Она лежала спокойно, стараясь не задеть его больную ногу.
VI
— Сегодня надо быть в лавке за лесом, — неожиданно сказал Антон, когда они вдвоем с Кшисяком мыли телегу у колодца.
Кшисяк хотел было расспросить — что да почему, но тут притащился приказчик и увел Антона в конюшню. Заболела лошадь, а Антон знал толк в этих делах.
Да, пожалуй, и лучше было поменьше разговаривать. Никогда нельзя знать, чьи уши тебя подслушивают. Лавка за лесом была одна, не ошибешься. На месте видно будет, в чем там дело.
В этот день, как нередко случалось и раньше, барышня приказала ему идти с письмом в усадьбу к кленчанскому барину.
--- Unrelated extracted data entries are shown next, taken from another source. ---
Benzoate degradation in Klebsiella oxytoca E718
Subsystem of AGORA2 Klebsiella oxytoca E718, a genome-scale metabolic model of Klebsiella oxytoca E718, version 2.01. It holds 6 reactions and 11 genes.
Reactions are grouped by the subsystem they have in other AGORA2 strains.

1. 4-oxalocrotonate tautomerase (2HMCOXT), EC 5.3.2.6
   2-Hydroxymuconate <=> 4-Oxalocrotonate  (cytoplasm)
   Genes: A225_RS14905 or A225_RS18725

2. protocatechuate 3,4-dioxygenase (34DCCBR), EC 1.13.11.3
   Protocatechuate + O2 => 3-Carboxy-cis,cis-muconate + 2 H+  (cytoplasm)
   Genes: A225_RS13785 or A225_RS13790

3. 2-Carboxy-2,5-dihydro-5-oxofuran-2-acetate lyase (decyclizing) (PCAB), EC 5.5.1.2
   2-Carboxy-2,5-dihydro-5-oxofuran-2-acetate <=> 3-Carboxy-cis,cis-muconate + H+  (cytoplasm)
   Genes: A225_RS15855

4. 4-carboxymuconolactone decarboxylase (CMLDC), EC 4.1.1.44
   2-Carboxy-2,5-dihydro-5-oxofuran-2-acetate + H+ => 5-Oxo-4,5-dihydrofuran-2-acetate + CO2  (cytoplasm)
   Genes: A225_RS18400 or A225_RS14990 or A225_RS15845 or A225_RS00485

5. 3-oxoadipate enol-lactone hydrolase (OXOAEL), EC 3.1.1.24
   5-Oxo-4,5-dihydrofuran-2-acetate + H2O => 3-Oxoadipate + H+  (cytoplasm)
   Genes: A225_RS15850

6. muconate cycloisomerase (MUCCYCI), EC 5.5.1.1
   cis,cis-Muconate + H+ <=> mucolactone  (cytoplasm)
   Genes: A225_RS10470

Это было удачно, придется лишь немного свернуть с дороги.
Он быстро миновал лесок. Собственно и не лесок, а так, десятка полтора тощих деревьев. Деревья покрупнее уже давно были вырублены. Лесок принадлежал волости. Староста поставил себе избу, мужики раскупили остальное. И всего-то деревьев осталось, как после пожара.
Лавка, бывшая корчма, стояла на краю деревни, за ней начинались луга. А дальше, по другую сторону, проходило шоссе в город, белая от пыли дорога.
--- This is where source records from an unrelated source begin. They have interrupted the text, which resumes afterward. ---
Plant polysaccharide degradation in Streptococcus pneumoniae GA47033
Subsystem of AGORA2 Streptococcus pneumoniae GA47033, a genome-scale metabolic model of Streptococcus pneumoniae GA47033, version 2.01. It holds 8 reactions and 1 gene.

- H2O + Melibiose → D-Galactose + D-glucose in the cytosol. a-galactosidase (melibiose) (EC 3.2.1.22), encoded by SPAR87_RS09800. MetaNetX MNXR93706.
- H2O + Stachyose ⇌ D-Galactose + Raffinose in the cytosol. a-galactosidase (stachyose) (EC 3.2.1.22), encoded by SPAR87_RS09800. MetaNetX MNXR35877.
- H2O + Raffinose → D-Galactose + Sucrose in the cytosol. Raffinose galactohydrolase (EC 3.2.1.22), encoded by SPAR87_RS09800. MetaNetX MNXR32322.
- H2O + Sucrose → D-Fructose + D-glucose in the cytosol. sucrose hydrolyzing enzyme (EC 3.2.1.26), no gene assigned. MetaNetX MNXR93687.
- 29 H2O + Chicory inulin → 29 D-Fructose + D-glucose in the cytosol. Inulin degradation by beta-2->1-fructanase, no gene assigned.
- 2 H2O + Kestose (2 fru, 1 glc inulin-type fructo-oligosaccharide) → 2 D-Fructose + D-glucose in the extracellular space. Beta-2-1 fructan degradation, extracellular (EC 3.2.1.65), no gene assigned.
- 4 H2O + Kestopentaose (4 fru, 1 glc inulin-type fructo-oligosaccharide) → 4 D-Fructose + D-glucose in the extracellular space. Beta-2-1 fructan degradation, extracellular (EC 3.2.1.65), no gene assigned.
- 3 H2O + Kestotetraose (3 fru, 1 glc inulin-type fructo-oligosaccharide) → 3 D-Fructose + D-glucose in the extracellular space. Beta-2-1 fructan degradation, extracellular (EC 3.2.1.65), no gene assigned.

Выйдя из лесочка, Кшисяк сразу понял, — происходит что-то недоброе. Из лавки слышался крик, потом грянул выстрел.
Он
вздрогнул. Будто чья-то каменная лапа легла ему на сердце.«Боже милостивый! Боже милостивый!»
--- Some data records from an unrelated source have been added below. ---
A KEGG organism pathway
Organism: Marinobacter sp. BSs20148 (Prokaryotes > Bacteria > other Gammaproteobacteria > Marinobacter)

Reaction sequence 1:
Step 1: Acetyl-CoA <=> Acetyl phosphate. Acetyl-CoA + Orthophosphate <=> CoA + Acetyl phosphate (R00230, EC 2.3.1.8). Catalysed by phosphate acetyltransferase: pta (MRBBS_1683).
Step 2: Acetyl phosphate <=> Acetate. ATP + Acetate <=> ADP + Acetyl phosphate (R00315, EC 2.7.2.1). Catalysed by acetate kinase: ackA (MRBBS_1684).

Reaction sequence 2:
Step 1: Acetyl-CoA => Pyruvate. Reaction R01196 or R10866. No gene of this genome is placed on this step.
Step 2: Pyruvate => Phosphoenolpyruvate. ATP + Pyruvate + H2O <=> AMP + Phosphoenolpyruvate + Orthophosphate (R00199, EC 2.7.9.2). Catalysed by pyruvate, water dikinase: ppsA (MRBBS_2479).
Step 3: Phosphoenolpyruvate => Oxaloacetate. Orthophosphate + Oxaloacetate <=> H2O + Phosphoenolpyruvate + CO2 (R00345, EC 4.1.1.31). Catalysed by phosphoenolpyruvate carboxylase: ppc (MRBBS_2642).
- Alternative to steps 2-3: Pyruvate => Oxaloacetate. ATP + Pyruvate + HCO3- <=> ADP + Orthophosphate + Oxaloacetate (R00344, EC 6.4.1.1). Catalysed by pyruvate carboxylase subunit A: cfiB (MRBBS_2714); pyruvate carboxylase subunit B: pycB (MRBBS_2715).
Step 4: Oxaloacetate => (S)-Malate. Reaction R00342. No gene of this genome is placed on this step.
Step 5: (S)-Malate <=> Fumarate. (S)-Malate <=> Fumarate + H2O (R01082, EC 4.2.1.2). Catalysed by fumarate hydratase, class I: fumB (MRBBS_1133); fumarate hydratase, class II: fumC1 (MRBBS_3453).
Step 6: Fumarate <=> Succinate. Quinone + Succinate <=> Hydroquinone + Fumarate (R02164, EC 1.3.5.1). Catalysed by succinate dehydrogenase flavoprotein subunit: sdhA (MRBBS_1706); succinate dehydrogenase iron-sulfur subunit: sdhB (MRBBS_1707); succinate dehydrogenase cytochrome b subunit: sdhC (MRBBS_1704); succinate dehydrogenase membrane anchor subunit: sdhD (MRBBS_1705).
Step 7: Succinate => Succinyl-CoA. ATP + Succinate + CoA <=> ADP + Orthophosphate + Succinyl-CoA (R00405, EC 6.2.1.5). Catalysed by succinyl-CoA synthetase alpha subunit: sucD (MRBBS_1712); succinyl-CoA synthetase beta subunit: sucC (MRBBS_1711).
Step 8: Succinyl-CoA => 2-Oxoglutarate. Reaction R01197. No gene of this genome is placed on this step.
Step 9: 2-Oxoglutarate => Isocitrate. Isocitrate + NADP+ <=> 2-Oxoglutarate + CO2 + NADPH + H+ (R00267, EC 1.1.1.42). Catalysed by isocitrate dehydrogenase: icd2 (MRBBS_0106), idp1 (MRBBS_1984).
Step 10: Isocitrate => cis-Aconitate. Isocitrate <=> cis-Aconitate + H2O (R01900, EC 4.2.1.3). Catalysed by aconitate hydratase: acnA (MRBBS_3639); aconitate hydratase 2 / 2-methylisocitrate dehydratase: acnB (MRBBS_2454).
Step 11: cis-Aconitate => Citrate. Citrate <=> cis-Aconitate + H2O (R01325, EC 4.2.1.3). Catalysed by aconitate hydratase: acnA; aconitate hydratase 2 / 2-methylisocitrate dehydratase: acnB.
Step 12: Citrate => (3S)-Citryl-CoA. Reaction R01322. No gene of this genome is placed on this step.
Step 13: (3S)-Citryl-CoA => Oxaloacetate + Acetyl-CoA. Reaction R00354. No gene of this genome is placed on this step.

Further reactions:
- Acetyl-CoA => Malonyl-CoA. ATP + Acetyl-CoA + HCO3- <=> ADP + Orthophosphate + Malonyl-CoA (R00742, EC 6.4.1.2). Catalysed by acetyl-CoA carboxylase, biotin carboxylase subunit: accC (MRBBS_3487); acetyl-CoA carboxylase carboxyl transferase subunit alpha: accA (MRBBS_1427); acetyl-CoA carboxylase carboxyl transferase subunit beta: accD (MRBBS_2126); acetyl-CoA carboxylase biotin carboxyl carrier protein: accB (MRBBS_3486).
- Acetoacetyl-CoA => Acetyl-CoA. 2 Acetyl-CoA <=> CoA + Acetoacetyl-CoA (R00238, EC 2.3.1.16, 2.3.1.9). Catalysed by acetyl-CoA C-acetyltransferase: MRBBS_2574, MRBBS_2677, fadA (MRBBS_3167), phbA (MRBBS_3216).
- 10-Formyltetrahydrofolate => 5,10-Methenyltetrahydrofolate. 5,10-Methenyltetrahydrofolate + H2O <=> 10-Formyltetrahydrofolate + H+ (R01655, EC 3.5.4.9). Catalysed by methylenetetrahydrofolate dehydrogenase (NADP+) / methenyltetrahydrofolate cyclohydrolase: folD (MRBBS_2435).
- 5,10-Methenyltetrahydrofolate => 5,10-Methylenetetrahydrofolate. 5,10-Methylenetetrahydrofolate + NADP+ <=> 5,10-Methenyltetrahydrofolate + NADPH (R01220, EC 1.5.1.5). Catalysed by methylenetetrahydrofolate dehydrogenase (NADP+) / methenyltetrahydrofolate cyclohydrolase: folD.
- 5,10-Methylenetetrahydrofolate => 5-Methyltetrahydrofolate. 5-Methyltetrahydrofolate + NAD+ <=> 5,10-Methylenetetrahydrofolate + NADH + H+ (R07168, EC 1.5.1.54). Catalysed by methylenetetrahydrofolate reductase (NADH): metF (MRBBS_3100).
- Acetate => Acetyl-CoA. ATP + Acetate + CoA <=> AMP + Diphosphate + Acetyl-CoA (R00235, EC 6.2.1.1). Catalysed by acetyl-CoA synthetase: acsA (MRBBS_2594), acsA (MRBBS_2633).

Compounds on the map:
CO2; Pyruvate; Acetyl-CoA; 2-Oxoglutarate; Acetate; Oxaloacetate; Succinate; Glyoxylate; Formate; Phosphoenolpyruvate; Malonyl-CoA; Succinyl-CoA; Propanoyl-CoA; Tetrahydrofolate; Fumarate; 5,10-Methylenetetrahydrofolate; (S)-Malate; Citrate; 3-Oxopropanoate; Acetyl phosphate; Succinate semialdehyde; 10-Formyltetrahydrofolate; CO; HCO3-; Isocitrate; Acetoacetyl-CoA; cis-Aconitate; 5-Methyltetrahydrofolate; 5,10-Methenyltetrahydrofolate; (3S)-Citryl-CoA; (S)-Methylmalonyl-CoA; Crotonoyl-CoA; Propenoyl-CoA; 4-Hydroxybutanoic acid; (3S)-Citramalyl-CoA; 3-Hydroxypropanoate; (S)-3-Hydroxybutanoyl-CoA; (R)-Methylmalonyl-CoA; L-Malyl-CoA; 3-Hydroxypropionyl-CoA; L-erythro-3-Methylmalyl-CoA; 2-Methylfumaryl-CoA; 4-Hydroxybutyryl-CoA; 3-Methylfumaryl-CoA

The pathway described above: Carbon fixation pathways in prokaryotes - Marinobacter sp. BSs20148
KEGG pathway mbs00720
Class: Metabolism > Energy metabolism

Carbon fixation is an important pathway for autotrophs living in various environments. Plants and cyanobacteria fix CO2 as organic compounds using solar energy mainly by the reductive pentose phosphate cycle (also called Calvin cycle, Calvin-Benson cycle, or Calvin-Benson-Bassham cycle). There are, at least, five additional carbon fixation pathways known to exist in autotrophic bacteria and archaea, which differ in reducing compounds, energy source, and oxygen sensitivity of enzymes. (i) The reductive citric acid cycle (Arnon-Buchanan cycle) is found in microaerophiles and anaerobes, such as green sulfur bacteria. In one complete turn of this cycle, four molecules of CO2 are fixed by the enzymes that are sensitive to oxygen, resulting in the production of one molecule of oxaloacetate, which is itself an intermediate of the cycle. (ii) The reductive acetyl-CoA pathway (Wood-Ljungdahl pathway) is found in strictly anaerobic bacteria and archaea (Proteobacteria, Planctomycetes, Spirochaetes, and Euryarchaeota), some of which are methane-forming. A bifunctional enzyme, carbon monoxide dehydrogenase/acetyl-CoA synthase, catalyzes the reactions from CO2 to CO and from CO2 to a methyl group, and then to generate acetyl-CoA. (iii) The 3-hydroxypropionate bicycle is found in some green non-sulphur bacteria of the family Chloroflexaceae. In one complete turn of this bicycle, three molecules of bicarbonate are converted into one molecule of pyruvate. In addition, this bicycle provides the secondary benefit of useful intermediates for biosynthesis: acetyl-CoA, glyoxylate, and succinyl-CoA. (iv) The hydroxypropionate-hydroxybutyrate cycle is found in aerobic Crenarchaeota, Acidianus, Metallosphaera, and Sulfolobales. Some of the intermediates and the carboxylation reactions are the same as in the 3-hydroxypropionate bicycle. One complete turn of this cycle generates two molecules of acetyl-CoA, one of which is reutilized in the the cycle and the other is removed for cell material biosynthesis. (v) The dicarboxylate-hydroxybutyrate cycle was named after its intermediates: succinate (a kind of dicarboxylate) and hydroxybutyrate. This cycle has been found only in Ignicoccus hospitals, a strictly anaerobic hyperthermophilic archaea. Recent genome study suggests that this cycle may exist in Desulfurococcales (to which Ignicoccus belongs) and Thermoproteales (a taxon close to the origin of archaea). The first half of the cycle, from acetyl-CoA to succinate-CoA, corresponds to the reductive citric acid cycle and the latter half of the cycle, from succinate-CoA to two molecules of acetyl-CoA, corresponds to the hydroxypropionate-hydroxybutyrate cycle.

Modules complete in this genome:
- Phosphate acetyltransferase-acetate kinase pathway, acetyl-CoA => acetate (M00579)

Related pathways:
- Carbon fixation by Calvin cycle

Умнее было бы остановиться, выждать. Но какая-то непреодолимая сила погнала его вперед.
Теперь раздался второй выстрел, и в ту же минуту кто-то выскочил из лавки. За ним второй, третий. Молниеносная борьба на дороге.
Кшисяк разобрал — два стражника и третий, одетый по-городскому, в кепке. С револьвером в руке. Опять грянул выстрел, и кепка свалилась с головы. Кшисяк еще издали заметил светлые волосы, развевавшиеся на ветру.
Один из стражников упал. Из изб стали выбегать люди. Слышно было, как причитают в сенях бабы.
Юноша выстрелил еще раз, но промахнулся. Он отскочил в сторону и огромными прыжками, словно олень, понесся к лугам. Прямиком, по зеленой траве, пестреющей желтыми лютиками, узорчатыми звездами кукушкиного цвета, золотыми глазками ромашки.
Он бежал, высоко вскидывая ноги, чтобы не запутаться в траве, не споткнуться о предательские, скрытые в зелени бугры старых кротовьих нор.
За лугами, за шоссе был лес. Он темнел на горизонте, шумел гордым покоем, сулил спасение.
Кшисяк смотрел вслед юноше. С побелевшим лицом, с помертвевшим сердцем.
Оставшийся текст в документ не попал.